__TASK INPUT__.
****************
- dCMP + H2O + H+ <-> dUMP + Ammonium in the cytosol. dCMP deaminase (EC 3.5.4.12), encoded by 0000000.0.peg.1041 [g76].
- ITP(3-) + Uridine -> H+ + IDP(3-) + UMP in the cytosol. Uridine kinase (ITP:Uridine) (EC 3.2.1.18), encoded by 0000000.0.peg.83 [g71].
Subsystem: Pyrimidine metabolism

- 2-Amino-4-hydroxy-6-hydroxymethyl-7,8-dihydropteridine + 4-Aminobenzoate -> Dihydropteroate + H2O in the cytosol. dihydropteroate synthase (EC 2.5.1.15), encoded by 0000000.0.peg.969 [g85].
Subsystem: Folate biosynthesis

- Farnesyl diphosphate + Isopentenyl diphosphate -> 2-trans,6-trans,10-trans-geranylgeranyl diphosphate(3-) + Diphosphate in the cytosol. farnesyltranstransferase (EC 2.5.1.29), encoded by 0000000.0.peg.1292 [g100].
Subsystem: Cholesterol metabolism

- Fumarate + H2O <-> (S)-malate(2-) in the cytosol. fumarase (EC 4.2.1.2), encoded by 411465.10.peg.452 [g103].
Subsystem: Citric Acid Cycle

- D-Glucose 1-phosphate + H+ + UTP <-> Diphosphate + UDPglucose in the cytosol. UTP-glucose-1-phosphate uridylyltransferase (EC 2.7.7.9), encoded by 0000000.0.peg.610 [g109].
Subsystem: Galactose metabolism

- ATP + Glycine + 5-Phospho-beta-D-ribosylamine -> ADP + N1-(5-Phospho-D-ribosyl)glycinamide + H+ + phosphate in the cytosol. phosphoribosylglycinamide synthetase (EC 6.3.4.13), encoded by 411465.10.peg.1424 [g199] or 411465.10.peg.621 [g200].
- 10-Formyltetrahydrofolate + N1-(5-Phospho-D-ribosyl)glycinamide -> N2-Formyl-N1-(5-phospho-D-ribosyl)glycinamide + H+ + 5,6,7,8-Tetrahydrofolate in the cytosol. phosphoribosylglycinamide formyltransferase, irreversible (EC 2.1.2.2), encoded by 411465.10.peg.1426 [g111].
Subsystem: Purine synthesis

- Glycine + H+ + Lipoylprotein -> S-Aminomethyldihydrolipoylprotein + CO2 in the cytosol. glycine-cleavage complex (EC 1.4.4.2), encoded by 0000000.0.peg.739 [g112] and 0000000.0.peg.740 [g113].
Subsystem: Glycine, serine and threonine metabolism

- S-Aminomethyldihydrolipoylprotein + 5,6,7,8-Tetrahydrofolate -> Dihydrolipolprotein + 5,10-Methylenetetrahydrofolate + Ammonium in the cytosol. glycine cleavage complex (EC 2.1.2.10), encoded by 0000000.0.peg.277 [g114] and 0000000.0.peg.741 [g115].
Subsystem: One carbon pool by folate

- 4-Aminobutanoate [cytosol] + L-glutamate(1-) [extracellular] <-> 4-Aminobutanoate [extracellular] + L-glutamate(1-) [cytosol]. 4-aminobutyrate/glutamate antiport, encoded by 0000000.0.peg.784 [g119].
Subsystem: Putative Transporters

- glyoxylate + H2O + NAD+ -> 2 H+ + NADH + oxalate(2-) in the cytosol. glyoxylate oxidase (EC 1.2.3.5), encoded by 0000000.0.peg.381 [g10].
Subsystem: Glyoxylate and dicarboxylate metabolism

- Glycylphenylalanine + H2O <-> Glycine + L-phenylalanine in the cytosol. hydrolysis of glycylphenylalanine (EC 3.4.11.2, 3.4.13), encoded by 0000000.0.peg.1104 [g35] or 0000000.0.peg.1414 [g36] or 0000000.0.peg.313 [g37] or 0000000.0.peg.968 [g38].
Subsystem: Alternate Carbon and Nitrogen source, Dipeptide Metabolism

- Glycine + 2 H+ + NADH + phosphate -> Acetyl phosphate + H2O + NAD+ + Ammonium in the cytosol. Glycine reductase (EC 1.21.4.2), no gene assigned.
- ATP + IDP(3-) <-> ADP + ITP(3-) in the cytosol. nucleoside-diphosphate kinase (ATP:IDP) (EC 2.7.4.6), no gene assigned.
Subsystem: Purine metabolism

- all-trans-Hexaprenyl diphosphate + Isopentenyl diphosphate -> all-trans-Heptaprenyl diphosphate + Diphosphate in the cytosol. trans-hexaprenyltranstransferase (EC 2.5.1.30), encoded by 0000000.0.peg.1292 [g100].
Subsystem: Teichoic acid biosynthesis

- L-homoserine + NAD+ <-> L-Aspartate 4-semialdehyde + H+ + NADH in the cytosol. homoserine dehydrogenase (NADH) (EC 1.1.1.3), encoded by 0000000.0.peg.951 [g138].
Subsystem: Glycine, serine, alanine, and threonine metabolism

- 2-Oxoglutarate + L-Histidinol phosphate <-> L-glutamate(1-) + 3-(Imidazol-4-yl)-2-oxopropyl phosphate in the cytosol. Histidinol-phosphate aminotransferase (EC 2.6.1.9), encoded by 0000000.0.peg.1331 [g139].
Subsystem: Amino acids and related molecules

- H2O + imidazole-4-acetaldehyde + NAD+ -> 2 H+ + imidazol-4-ylacetate + NADH in the cytosol. Imidazole acetaldeyde dehydrogenase (EC 1.2.1.3), encoded by 0000000.0.peg.381 [g10].
- ATP + alpha-D-Ribose 5-phosphate <-> AMP + H+ + 5-Phospho-alpha-D-ribose 1-diphosphate in the cytosol. phosphoribosylpyrophosphate synthetase (EC 2.7.6.1), encoded by 0000000.0.peg.1200 [g205].
Subsystem: Histidine metabolism

- ATP [cytosol] + H2O [cytosol] + L-lysinium(1+) [extracellular] -> ADP [cytosol] + H+ [cytosol] + L-lysinium(1+) [cytosol] + phosphate [cytosol]. L-lysine transport via ABC system (EC 3.6.3.21), no gene assigned.
Subsystem: ATP-driven transport

- (S)-malate(2-) + NADP+ -> CO2 + NADPH + pyruvate in the cytosol. malic enzyme (NADP) (EC 1.1.1.40), encoded by 0000000.0.peg.767 [g154].
- H2O + Diphosphate -> H+ + 2 phosphate in the cytosol. inorganic diphosphatase (EC 3.6.1.1), no gene assigned.
Subsystem: Anaplerotic Reactions

- 4.5 H+ [cytosol] + NADH [cytosol] + Ubiquinone-8 [cytosol] -> 3.5 H+ [extracellular] + NAD+ [cytosol] + Ubiquinol-8 [cytosol]. NADH dehydrogenase (ubiquinone-8 & 3.5 protons) (EC 1.6.5.3), encoded by 0000000.0.peg.1441 [g168].
Subsystem: Oxidoreduction of electron transfer metabolites

- dTTP + NAD+ -> dTDP + H+ + NADP+ in the cytosol. NAD kinase (dTTP) (EC 2.7.1.23), encoded by 0000000.0.peg.205 [g169].
Subsystem: Nucleotides and nucleic acids

- H+ + Nicotinate + 5-Phospho-alpha-D-ribose 1-diphosphate -> Nicotinate D-ribonucleotide + Diphosphate in the cytosol. NAPRTase (EC 6.3.4.21), encoded by 0000000.0.peg.907 [g171].
Subsystem: Nicotinate and nicotinamide metabolism

- 3-Carboxy-4-methyl-2-oxopentanoate + H+ -> 4-methyl-2-oxopentanoate + CO2 in the cytosol. 2-Oxo-4-methyl-3-carboxypentanoate decarboxylation (EC 1.1.1.85), no gene assigned.
- L-threonine -> 2-Oxobutanoate + Ammonium in the cytosol. L-threonine deaminase (EC 4.3.1.19), encoded by 0000000.0.peg.1170 [g236].
Subsystem: Valine, leucine, and isoleucine metabolism

- ATP [cytosol] + H2O [cytosol] + Ornithine [extracellular] -> ADP [cytosol] + H+ [cytosol] + Ornithine [cytosol] + phosphate [cytosol]. ornithine transport via ABC system (EC 3.6.3.21), no gene assigned.
Subsystem: ORN transport

- UDP-N-acetylmuramoyl-L-alanyl-gamma-D-glutamyl-L-lysyl-D-alanyl-D-alanine + Undecaprenyl phosphate -> Undecaprenyl-diphospho-N-acetylmuramoyl-L-alanyl-gamma-D-glutamyl-L-lysyl-D-alanyl-D-alanine + UMP in the cytosol. phospho-N-acetylmuramoyl-pentapeptide-transferase (gamma-glutamate) (EC 2.7.8.13), encoded by 0000000.0.peg.247 [g178].
- Undecaprenyl-diphospho-N-acetylmuramoyl-L-alanyl-gamma-D-glutamyl-L-lysyl-D-alanyl-D-alanine + UDP-N-acetyl-alpha-D-glucosamine(2-) -> H+ + Undecaprenyl-diphospho-N-acetylmuramoyl-(N-acetylglucosamine)-L-alanyl-gamma-D-glutamyl-L-lysyl-D-alanyl-D-alanine + UDP in the cytosol. UDP-N-acetylglucosamine-N-acetylmuramyl-(pentapeptide)pyrophosphoryl-undecaprenol N-acetylglucosamine transferase (EC 2.4.1.227), encoded by 0000000.0.peg.244 [g249].
Subsystem: Peptidoglycan Metabolism

- H+ + lipoamide + pyruvate -> S-Acetyldihydrolipoamide + CO2 in the cytosol. pyruvate dehydrogenase (lipoamide) (EC 1.2.4.1), no gene assigned.
- S-Acetyldihydrolipoamide + CoA <-> Acetyl-CoA + dihydrolipoamide in the cytosol. pyruvate dehydrogenase (dihydrolipoamide) reversible (EC 2.3.1.12), encoded by 0000000.0.peg.1126 [g20].
Subsystem: Gluconeogenesis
****************
__YOUR GOAL__. Reproduce exactly, and only, the part of the listing above that begins at the line with "Subsystem: ATP-driven transport" and goes on through the line with "Subsystem: Oxidoreduction of".

__SOLUTION FOR THIS EXERCISE__.
Subsystem: ATP-driven transport

- (S)-malate(2-) + NADP+ -> CO2 + NADPH + pyruvate in the cytosol. malic enzyme (NADP) (EC 1.1.1.40), encoded by 0000000.0.peg.767 [g154].
- H2O + Diphosphate -> H+ + 2 phosphate in the cytosol. inorganic diphosphatase (EC 3.6.1.1), no gene assigned.
Subsystem: Anaplerotic Reactions

- 4.5 H+ [cytosol] + NADH [cytosol] + Ubiquinone-8 [cytosol] -> 3.5 H+ [extracellular] + NAD+ [cytosol] + Ubiquinol-8 [cytosol]. NADH dehydrogenase (ubiquinone-8 & 3.5 protons) (EC 1.6.5.3), encoded by 0000000.0.peg.1441 [g168].
Subsystem: Oxidoreduction of electron transfer metabolites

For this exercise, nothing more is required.